== Segment start ==
Listeria_monocytogenes_SLCC_2378 (opencobra/cobratoolbox): Nucleotide salvage pathway
Organism: Listeria monocytogenes
4 reactions and 4 genes.

1. adenine phosphoribosyltransferase, EC 2.4.2.7, 2.4.2.8
   Adenine + 5-Phospho-alpha-D-ribose 1-diphosphate -> AMP + Diphosphate  (cytosol)
   Genes: 879088.6.peg.1546

2. guanine phosphoribosyltransferase, EC 2.4.2.22, 2.4.2.7, 2.4.2.8
   5-Phospho-alpha-D-ribose 1-diphosphate + Guanine -> Diphosphate + GMP  (cytosol)
   Genes: 879088.6.peg.234

3. hypoxanthine phosphoribosyltransferase (Hypoxanthine), EC 2.4.2.8
   Hypoxanthine + 5-Phospho-alpha-D-ribose 1-diphosphate -> Diphosphate + IMP  (cytosol)
   Genes: 879088.6.peg.234

4. uracil phosphoribosyltransferase, EC 2.4.2.9
   5-Phospho-alpha-D-ribose 1-diphosphate + uracil -> Diphosphate + UMP  (cytosol)
   Genes: (879088.6.peg.2547 or 879088.6.peg.1865) and 879088.6.peg.1865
== Segment end ==
Whenever the word "phosphoribosyltransferase" appears in a line of the listing, report that line.

RESPONSE ::
1. adenine phosphoribosyltransferase, EC 2.4.2.7, 2.4.2.8
2. guanine phosphoribosyltransferase, EC 2.4.2.22, 2.4.2.7, 2.4.2.8
3. hypoxanthine phosphoribosyltransferase (Hypoxanthine), EC 2.4.2.8
4. uracil phosphoribosyltransferase, EC 2.4.2.9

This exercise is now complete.